Extracted records:
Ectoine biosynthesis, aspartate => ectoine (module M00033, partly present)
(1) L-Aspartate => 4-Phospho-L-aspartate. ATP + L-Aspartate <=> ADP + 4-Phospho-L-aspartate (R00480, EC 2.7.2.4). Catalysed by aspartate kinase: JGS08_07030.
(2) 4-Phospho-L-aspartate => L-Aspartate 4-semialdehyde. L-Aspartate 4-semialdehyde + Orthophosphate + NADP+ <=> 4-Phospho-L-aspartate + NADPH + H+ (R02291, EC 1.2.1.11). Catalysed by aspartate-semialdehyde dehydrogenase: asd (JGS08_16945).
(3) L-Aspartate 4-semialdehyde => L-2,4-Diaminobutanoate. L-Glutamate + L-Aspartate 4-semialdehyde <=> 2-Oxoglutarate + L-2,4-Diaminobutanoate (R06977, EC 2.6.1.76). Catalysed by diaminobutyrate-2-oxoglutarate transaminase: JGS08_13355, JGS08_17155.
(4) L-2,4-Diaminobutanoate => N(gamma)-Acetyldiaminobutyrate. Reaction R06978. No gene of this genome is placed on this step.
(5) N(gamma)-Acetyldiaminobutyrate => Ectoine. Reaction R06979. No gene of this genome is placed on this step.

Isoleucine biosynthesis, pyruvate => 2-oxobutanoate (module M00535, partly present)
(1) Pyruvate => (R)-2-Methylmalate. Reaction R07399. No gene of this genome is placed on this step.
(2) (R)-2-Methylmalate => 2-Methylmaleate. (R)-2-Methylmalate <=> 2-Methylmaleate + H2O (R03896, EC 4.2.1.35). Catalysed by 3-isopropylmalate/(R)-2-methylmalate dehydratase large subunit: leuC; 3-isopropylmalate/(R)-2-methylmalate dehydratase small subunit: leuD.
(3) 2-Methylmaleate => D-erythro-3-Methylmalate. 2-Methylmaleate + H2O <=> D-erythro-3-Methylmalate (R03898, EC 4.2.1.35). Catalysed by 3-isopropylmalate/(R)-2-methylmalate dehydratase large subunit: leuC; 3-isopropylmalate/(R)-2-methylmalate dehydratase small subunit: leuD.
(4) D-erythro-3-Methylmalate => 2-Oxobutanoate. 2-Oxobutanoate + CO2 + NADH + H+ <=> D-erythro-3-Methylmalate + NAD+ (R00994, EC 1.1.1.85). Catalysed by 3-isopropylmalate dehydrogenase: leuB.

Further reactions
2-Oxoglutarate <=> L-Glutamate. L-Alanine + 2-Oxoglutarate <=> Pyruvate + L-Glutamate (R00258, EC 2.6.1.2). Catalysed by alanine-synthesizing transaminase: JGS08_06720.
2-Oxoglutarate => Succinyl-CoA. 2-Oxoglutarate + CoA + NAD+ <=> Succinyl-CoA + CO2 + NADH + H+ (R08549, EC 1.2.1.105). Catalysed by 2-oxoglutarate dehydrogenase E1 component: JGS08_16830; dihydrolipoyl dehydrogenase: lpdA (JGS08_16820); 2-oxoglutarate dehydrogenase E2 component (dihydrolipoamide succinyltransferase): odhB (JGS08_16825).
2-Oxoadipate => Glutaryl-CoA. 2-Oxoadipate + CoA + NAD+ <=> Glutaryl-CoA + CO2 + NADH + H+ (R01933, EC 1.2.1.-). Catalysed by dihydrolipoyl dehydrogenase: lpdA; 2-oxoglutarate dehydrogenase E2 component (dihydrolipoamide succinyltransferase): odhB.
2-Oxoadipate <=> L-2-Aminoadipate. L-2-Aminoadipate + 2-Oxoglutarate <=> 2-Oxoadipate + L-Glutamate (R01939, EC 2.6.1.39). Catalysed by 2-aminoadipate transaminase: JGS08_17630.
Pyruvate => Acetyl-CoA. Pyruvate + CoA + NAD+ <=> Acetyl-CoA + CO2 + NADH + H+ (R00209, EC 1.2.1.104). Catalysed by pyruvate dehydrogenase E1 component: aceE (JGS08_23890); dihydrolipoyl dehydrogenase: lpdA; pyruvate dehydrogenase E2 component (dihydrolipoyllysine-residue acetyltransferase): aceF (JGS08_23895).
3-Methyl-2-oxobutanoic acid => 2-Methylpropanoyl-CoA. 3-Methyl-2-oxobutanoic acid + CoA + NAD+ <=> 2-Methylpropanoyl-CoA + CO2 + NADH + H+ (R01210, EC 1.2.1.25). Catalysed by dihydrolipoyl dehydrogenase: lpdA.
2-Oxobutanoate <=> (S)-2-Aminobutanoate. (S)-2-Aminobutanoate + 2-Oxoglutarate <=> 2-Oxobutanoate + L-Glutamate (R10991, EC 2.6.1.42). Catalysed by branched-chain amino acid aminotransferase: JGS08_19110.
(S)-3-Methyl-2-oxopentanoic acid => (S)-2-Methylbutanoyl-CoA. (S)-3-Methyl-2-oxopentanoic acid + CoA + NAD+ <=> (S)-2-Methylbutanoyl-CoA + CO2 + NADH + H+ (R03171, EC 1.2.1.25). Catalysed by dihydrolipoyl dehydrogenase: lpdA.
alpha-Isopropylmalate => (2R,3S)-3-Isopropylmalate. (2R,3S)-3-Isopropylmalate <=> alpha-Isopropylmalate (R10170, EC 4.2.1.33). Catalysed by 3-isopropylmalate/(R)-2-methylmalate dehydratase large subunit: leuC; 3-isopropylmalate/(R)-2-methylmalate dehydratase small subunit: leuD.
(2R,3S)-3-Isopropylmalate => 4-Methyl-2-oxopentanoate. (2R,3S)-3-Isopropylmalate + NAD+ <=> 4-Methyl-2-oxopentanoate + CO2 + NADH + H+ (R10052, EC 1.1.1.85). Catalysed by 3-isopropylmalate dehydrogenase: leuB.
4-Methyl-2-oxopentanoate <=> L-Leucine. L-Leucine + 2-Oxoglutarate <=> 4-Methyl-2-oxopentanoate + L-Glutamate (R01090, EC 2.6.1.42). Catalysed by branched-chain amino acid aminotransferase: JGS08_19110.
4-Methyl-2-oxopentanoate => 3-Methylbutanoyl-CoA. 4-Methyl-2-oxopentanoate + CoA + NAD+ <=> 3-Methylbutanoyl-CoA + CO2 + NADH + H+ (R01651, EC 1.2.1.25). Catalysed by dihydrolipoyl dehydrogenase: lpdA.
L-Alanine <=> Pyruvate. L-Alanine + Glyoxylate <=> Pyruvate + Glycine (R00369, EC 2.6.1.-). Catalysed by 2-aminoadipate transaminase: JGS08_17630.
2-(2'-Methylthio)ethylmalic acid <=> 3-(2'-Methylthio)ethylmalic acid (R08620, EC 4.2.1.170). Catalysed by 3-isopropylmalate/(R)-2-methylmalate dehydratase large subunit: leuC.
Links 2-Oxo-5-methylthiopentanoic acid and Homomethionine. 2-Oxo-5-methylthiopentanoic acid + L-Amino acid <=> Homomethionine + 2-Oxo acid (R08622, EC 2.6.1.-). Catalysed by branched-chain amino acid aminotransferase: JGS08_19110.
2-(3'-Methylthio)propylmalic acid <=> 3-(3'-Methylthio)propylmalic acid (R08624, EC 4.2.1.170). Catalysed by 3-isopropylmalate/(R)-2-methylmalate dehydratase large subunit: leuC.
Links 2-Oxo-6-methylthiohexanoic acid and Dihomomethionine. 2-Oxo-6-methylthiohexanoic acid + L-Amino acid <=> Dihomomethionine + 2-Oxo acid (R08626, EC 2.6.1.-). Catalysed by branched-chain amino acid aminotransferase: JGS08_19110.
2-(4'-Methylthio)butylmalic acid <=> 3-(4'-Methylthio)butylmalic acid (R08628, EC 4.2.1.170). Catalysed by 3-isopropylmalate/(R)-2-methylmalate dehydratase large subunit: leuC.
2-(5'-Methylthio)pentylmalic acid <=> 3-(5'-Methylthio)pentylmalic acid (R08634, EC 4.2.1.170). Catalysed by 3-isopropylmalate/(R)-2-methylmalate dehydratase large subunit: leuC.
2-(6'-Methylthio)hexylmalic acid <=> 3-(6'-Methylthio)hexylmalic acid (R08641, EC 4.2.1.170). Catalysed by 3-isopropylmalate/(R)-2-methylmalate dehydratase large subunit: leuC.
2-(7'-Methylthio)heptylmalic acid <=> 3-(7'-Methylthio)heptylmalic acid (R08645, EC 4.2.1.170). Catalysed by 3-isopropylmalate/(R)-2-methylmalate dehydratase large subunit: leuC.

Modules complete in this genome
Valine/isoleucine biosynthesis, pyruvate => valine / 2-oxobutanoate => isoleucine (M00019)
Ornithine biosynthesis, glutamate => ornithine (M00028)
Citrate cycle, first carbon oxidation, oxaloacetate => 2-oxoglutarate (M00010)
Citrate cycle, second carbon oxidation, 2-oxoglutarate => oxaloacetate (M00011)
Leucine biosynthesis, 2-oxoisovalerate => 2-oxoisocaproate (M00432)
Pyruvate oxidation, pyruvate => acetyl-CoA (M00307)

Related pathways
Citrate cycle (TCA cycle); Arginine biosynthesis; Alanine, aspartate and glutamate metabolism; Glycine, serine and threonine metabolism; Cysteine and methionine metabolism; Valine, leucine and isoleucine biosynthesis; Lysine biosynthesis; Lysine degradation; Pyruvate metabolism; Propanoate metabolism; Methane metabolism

Exercise: Reproduce precisely, and with no line left out, each line from the top of the entries through the line that carries "(1) L-Aspartate =>".

Response to this task:
Ectoine biosynthesis, aspartate => ectoine (module M00033, partly present)
(1) L-Aspartate => 4-Phospho-L-aspartate. ATP + L-Aspartate <=> ADP + 4-Phospho-L-aspartate (R00480, EC 2.7.2.4). Catalysed by aspartate kinase: JGS08_07030.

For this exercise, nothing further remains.